» **Directions**
The lines to return are those below that contain the word "Modulation".

Source records
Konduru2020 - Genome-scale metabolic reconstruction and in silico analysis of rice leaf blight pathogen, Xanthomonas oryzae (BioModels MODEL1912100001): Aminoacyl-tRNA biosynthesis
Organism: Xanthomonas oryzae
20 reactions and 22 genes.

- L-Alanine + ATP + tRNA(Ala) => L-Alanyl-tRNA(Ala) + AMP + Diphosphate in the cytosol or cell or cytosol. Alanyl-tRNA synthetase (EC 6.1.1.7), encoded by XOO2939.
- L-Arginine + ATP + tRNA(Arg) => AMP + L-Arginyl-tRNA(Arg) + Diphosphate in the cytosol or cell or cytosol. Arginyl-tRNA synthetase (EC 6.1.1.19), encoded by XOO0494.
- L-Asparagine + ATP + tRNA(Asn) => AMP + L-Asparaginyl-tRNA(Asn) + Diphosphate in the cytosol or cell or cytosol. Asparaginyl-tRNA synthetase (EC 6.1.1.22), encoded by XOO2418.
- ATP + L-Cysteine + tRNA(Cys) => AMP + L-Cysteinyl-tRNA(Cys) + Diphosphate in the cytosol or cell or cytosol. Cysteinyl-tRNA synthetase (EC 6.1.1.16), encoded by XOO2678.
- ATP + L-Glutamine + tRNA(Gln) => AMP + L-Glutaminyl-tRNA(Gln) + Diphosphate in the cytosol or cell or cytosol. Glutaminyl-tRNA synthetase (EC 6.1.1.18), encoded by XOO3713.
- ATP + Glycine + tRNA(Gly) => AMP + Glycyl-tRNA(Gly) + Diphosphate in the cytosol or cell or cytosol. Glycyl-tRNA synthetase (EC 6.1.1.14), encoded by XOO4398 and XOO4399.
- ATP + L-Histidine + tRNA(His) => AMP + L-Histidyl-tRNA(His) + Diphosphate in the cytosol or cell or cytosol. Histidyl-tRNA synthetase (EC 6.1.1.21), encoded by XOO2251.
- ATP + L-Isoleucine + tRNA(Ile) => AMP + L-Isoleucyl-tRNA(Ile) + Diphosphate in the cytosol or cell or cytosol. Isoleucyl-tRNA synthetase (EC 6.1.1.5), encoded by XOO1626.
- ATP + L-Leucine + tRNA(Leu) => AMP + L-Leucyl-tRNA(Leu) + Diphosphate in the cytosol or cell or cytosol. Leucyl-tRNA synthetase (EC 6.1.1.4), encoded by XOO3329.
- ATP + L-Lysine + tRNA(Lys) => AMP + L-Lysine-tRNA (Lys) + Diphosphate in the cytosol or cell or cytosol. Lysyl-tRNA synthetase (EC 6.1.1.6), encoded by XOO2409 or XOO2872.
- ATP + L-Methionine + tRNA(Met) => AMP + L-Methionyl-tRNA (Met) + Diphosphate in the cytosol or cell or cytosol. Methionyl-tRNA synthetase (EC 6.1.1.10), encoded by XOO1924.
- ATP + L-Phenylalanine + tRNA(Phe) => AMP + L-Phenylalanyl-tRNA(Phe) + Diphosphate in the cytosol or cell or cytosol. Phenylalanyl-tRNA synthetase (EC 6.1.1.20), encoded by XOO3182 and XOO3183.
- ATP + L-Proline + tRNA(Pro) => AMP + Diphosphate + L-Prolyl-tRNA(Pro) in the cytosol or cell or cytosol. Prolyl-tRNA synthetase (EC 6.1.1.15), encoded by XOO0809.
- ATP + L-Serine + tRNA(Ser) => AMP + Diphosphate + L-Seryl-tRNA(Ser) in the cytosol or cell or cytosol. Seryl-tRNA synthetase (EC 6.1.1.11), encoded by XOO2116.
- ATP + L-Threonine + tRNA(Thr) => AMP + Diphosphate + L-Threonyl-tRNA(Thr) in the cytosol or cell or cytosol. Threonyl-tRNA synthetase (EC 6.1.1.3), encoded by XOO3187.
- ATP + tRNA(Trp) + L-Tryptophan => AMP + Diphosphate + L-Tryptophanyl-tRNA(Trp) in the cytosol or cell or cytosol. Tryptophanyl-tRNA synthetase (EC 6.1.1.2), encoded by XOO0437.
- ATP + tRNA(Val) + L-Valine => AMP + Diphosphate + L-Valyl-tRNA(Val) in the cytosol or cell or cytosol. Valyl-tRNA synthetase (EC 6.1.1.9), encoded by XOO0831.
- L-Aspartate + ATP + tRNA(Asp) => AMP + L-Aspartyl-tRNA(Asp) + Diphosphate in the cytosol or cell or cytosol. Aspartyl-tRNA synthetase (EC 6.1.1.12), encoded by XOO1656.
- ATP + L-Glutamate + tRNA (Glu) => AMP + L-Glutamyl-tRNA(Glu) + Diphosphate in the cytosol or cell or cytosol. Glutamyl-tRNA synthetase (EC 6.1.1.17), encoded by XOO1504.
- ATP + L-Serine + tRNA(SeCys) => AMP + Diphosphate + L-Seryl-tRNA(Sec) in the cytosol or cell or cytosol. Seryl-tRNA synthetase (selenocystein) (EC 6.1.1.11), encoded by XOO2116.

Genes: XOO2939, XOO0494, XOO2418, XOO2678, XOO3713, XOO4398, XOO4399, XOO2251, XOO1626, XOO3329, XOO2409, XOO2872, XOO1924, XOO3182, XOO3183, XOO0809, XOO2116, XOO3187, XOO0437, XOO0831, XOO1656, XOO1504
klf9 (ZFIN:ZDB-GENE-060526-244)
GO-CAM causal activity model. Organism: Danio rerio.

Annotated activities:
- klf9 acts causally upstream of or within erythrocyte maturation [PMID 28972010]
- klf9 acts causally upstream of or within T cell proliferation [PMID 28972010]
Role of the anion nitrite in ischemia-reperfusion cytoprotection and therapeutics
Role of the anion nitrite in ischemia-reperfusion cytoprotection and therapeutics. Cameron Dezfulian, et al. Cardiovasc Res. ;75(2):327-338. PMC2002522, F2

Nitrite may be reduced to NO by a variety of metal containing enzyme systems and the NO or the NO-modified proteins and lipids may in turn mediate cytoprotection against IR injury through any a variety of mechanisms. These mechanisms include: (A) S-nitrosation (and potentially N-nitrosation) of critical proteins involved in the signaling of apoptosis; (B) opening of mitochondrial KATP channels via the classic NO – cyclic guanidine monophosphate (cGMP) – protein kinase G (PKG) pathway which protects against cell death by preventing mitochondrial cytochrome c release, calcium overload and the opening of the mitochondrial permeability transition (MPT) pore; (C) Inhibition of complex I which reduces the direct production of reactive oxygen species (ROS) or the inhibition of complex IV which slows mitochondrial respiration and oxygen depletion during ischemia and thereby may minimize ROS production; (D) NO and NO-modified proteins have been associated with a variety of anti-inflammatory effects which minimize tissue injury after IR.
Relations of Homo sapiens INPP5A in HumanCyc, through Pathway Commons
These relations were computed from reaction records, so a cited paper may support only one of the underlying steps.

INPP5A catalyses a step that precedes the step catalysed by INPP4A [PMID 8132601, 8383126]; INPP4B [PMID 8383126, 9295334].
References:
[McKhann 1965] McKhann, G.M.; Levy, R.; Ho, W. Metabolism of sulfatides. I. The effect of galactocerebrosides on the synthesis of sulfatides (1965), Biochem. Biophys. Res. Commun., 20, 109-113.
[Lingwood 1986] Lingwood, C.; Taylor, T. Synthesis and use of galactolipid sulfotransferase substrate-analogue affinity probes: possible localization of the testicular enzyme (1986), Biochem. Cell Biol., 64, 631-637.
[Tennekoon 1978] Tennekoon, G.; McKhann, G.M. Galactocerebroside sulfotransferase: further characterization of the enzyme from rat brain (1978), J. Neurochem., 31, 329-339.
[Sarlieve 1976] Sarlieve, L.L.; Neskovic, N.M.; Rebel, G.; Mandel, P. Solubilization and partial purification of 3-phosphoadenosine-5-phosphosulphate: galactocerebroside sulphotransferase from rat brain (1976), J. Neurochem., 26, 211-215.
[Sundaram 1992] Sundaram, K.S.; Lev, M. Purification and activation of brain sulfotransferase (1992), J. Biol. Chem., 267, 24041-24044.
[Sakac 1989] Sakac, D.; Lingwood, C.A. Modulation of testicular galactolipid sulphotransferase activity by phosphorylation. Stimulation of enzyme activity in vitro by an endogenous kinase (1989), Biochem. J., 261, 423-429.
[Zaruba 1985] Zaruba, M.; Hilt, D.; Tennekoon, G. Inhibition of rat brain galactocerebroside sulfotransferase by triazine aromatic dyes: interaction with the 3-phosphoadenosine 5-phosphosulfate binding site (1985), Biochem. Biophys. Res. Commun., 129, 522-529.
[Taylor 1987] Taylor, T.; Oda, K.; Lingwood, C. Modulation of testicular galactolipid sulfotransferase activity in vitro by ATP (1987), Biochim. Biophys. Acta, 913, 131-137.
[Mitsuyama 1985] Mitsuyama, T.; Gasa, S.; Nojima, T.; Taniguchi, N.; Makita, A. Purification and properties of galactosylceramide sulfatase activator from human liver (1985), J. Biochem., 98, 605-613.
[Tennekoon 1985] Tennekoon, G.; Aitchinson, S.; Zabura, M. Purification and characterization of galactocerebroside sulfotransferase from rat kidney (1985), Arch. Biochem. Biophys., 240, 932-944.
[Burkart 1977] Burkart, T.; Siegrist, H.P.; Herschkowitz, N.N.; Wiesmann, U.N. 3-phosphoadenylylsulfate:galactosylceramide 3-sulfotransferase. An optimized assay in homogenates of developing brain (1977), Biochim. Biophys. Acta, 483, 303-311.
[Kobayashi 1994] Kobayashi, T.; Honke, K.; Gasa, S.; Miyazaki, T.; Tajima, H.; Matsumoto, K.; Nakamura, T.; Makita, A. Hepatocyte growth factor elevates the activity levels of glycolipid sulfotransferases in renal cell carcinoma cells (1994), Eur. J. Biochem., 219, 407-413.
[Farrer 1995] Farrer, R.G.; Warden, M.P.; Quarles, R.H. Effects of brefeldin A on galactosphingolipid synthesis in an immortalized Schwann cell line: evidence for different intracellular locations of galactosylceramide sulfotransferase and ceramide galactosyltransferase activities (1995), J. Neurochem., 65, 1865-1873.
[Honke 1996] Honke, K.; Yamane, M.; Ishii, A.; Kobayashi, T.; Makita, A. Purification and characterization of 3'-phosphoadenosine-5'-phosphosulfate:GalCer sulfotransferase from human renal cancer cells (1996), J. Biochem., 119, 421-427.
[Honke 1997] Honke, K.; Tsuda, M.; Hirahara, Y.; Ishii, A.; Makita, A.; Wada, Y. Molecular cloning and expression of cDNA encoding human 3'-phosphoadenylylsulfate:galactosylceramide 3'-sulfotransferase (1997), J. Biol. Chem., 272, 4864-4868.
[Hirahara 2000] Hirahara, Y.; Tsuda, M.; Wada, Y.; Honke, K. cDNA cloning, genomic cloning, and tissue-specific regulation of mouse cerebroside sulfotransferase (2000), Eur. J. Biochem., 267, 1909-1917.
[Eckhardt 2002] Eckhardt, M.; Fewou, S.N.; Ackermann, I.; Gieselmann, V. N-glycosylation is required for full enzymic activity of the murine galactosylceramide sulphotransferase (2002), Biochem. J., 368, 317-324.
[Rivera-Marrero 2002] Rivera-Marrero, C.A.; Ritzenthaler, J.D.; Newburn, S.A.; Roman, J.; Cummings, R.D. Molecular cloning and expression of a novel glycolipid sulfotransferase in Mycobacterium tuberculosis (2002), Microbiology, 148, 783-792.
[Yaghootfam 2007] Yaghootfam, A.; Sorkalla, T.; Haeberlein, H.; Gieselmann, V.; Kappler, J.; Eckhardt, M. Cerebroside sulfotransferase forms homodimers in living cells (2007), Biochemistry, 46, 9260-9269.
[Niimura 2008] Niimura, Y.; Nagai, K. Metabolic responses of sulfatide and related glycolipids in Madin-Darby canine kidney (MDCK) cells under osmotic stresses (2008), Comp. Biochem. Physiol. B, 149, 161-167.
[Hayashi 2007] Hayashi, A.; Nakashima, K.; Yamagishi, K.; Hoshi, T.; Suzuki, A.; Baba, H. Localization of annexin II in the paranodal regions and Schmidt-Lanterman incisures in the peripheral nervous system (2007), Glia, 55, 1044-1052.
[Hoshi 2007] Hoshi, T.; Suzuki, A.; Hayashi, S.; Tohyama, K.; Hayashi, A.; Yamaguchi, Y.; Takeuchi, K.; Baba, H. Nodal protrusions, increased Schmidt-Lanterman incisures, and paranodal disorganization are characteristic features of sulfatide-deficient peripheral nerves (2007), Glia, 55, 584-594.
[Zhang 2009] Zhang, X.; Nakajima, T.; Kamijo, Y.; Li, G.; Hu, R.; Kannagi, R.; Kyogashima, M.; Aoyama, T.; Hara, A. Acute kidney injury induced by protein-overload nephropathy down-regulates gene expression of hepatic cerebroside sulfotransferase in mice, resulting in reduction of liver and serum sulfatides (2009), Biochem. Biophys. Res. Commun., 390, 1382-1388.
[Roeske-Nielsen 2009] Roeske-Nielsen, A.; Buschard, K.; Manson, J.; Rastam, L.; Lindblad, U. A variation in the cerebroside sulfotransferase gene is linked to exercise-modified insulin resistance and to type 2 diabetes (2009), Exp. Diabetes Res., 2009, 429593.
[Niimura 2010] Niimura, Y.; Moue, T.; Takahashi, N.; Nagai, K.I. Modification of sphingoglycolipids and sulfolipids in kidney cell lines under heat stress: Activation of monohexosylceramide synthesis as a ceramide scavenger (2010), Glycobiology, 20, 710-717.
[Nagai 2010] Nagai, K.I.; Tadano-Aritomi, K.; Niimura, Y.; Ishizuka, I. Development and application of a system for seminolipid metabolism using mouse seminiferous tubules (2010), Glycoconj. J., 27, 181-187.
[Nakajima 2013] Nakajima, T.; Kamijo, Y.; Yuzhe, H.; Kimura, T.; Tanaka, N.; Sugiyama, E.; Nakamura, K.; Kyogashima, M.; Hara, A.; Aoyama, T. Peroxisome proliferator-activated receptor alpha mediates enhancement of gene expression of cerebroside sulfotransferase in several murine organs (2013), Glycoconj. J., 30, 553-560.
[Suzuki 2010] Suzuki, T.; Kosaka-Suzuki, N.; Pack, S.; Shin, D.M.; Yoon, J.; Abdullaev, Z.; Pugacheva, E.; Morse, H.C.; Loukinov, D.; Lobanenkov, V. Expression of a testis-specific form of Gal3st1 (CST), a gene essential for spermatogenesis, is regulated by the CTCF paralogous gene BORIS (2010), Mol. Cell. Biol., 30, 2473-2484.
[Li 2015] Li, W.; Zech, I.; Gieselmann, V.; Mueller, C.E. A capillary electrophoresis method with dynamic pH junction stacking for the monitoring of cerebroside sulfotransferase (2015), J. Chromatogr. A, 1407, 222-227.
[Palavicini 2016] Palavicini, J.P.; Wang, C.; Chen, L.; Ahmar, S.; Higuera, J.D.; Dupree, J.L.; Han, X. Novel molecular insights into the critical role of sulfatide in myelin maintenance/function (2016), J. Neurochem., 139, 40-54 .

» **Solved exercise**
[Sakac 1989] Sakac, D.; Lingwood, C.A. Modulation of testicular galactolipid sulphotransferase activity by phosphorylation. Stimulation of enzyme activity in vitro by an endogenous kinase (1989), Biochem. J., 261, 423-429.
[Taylor 1987] Taylor, T.; Oda, K.; Lingwood, C. Modulation of testicular galactolipid sulfotransferase activity in vitro by ATP (1987), Biochim. Biophys. Acta, 913, 131-137.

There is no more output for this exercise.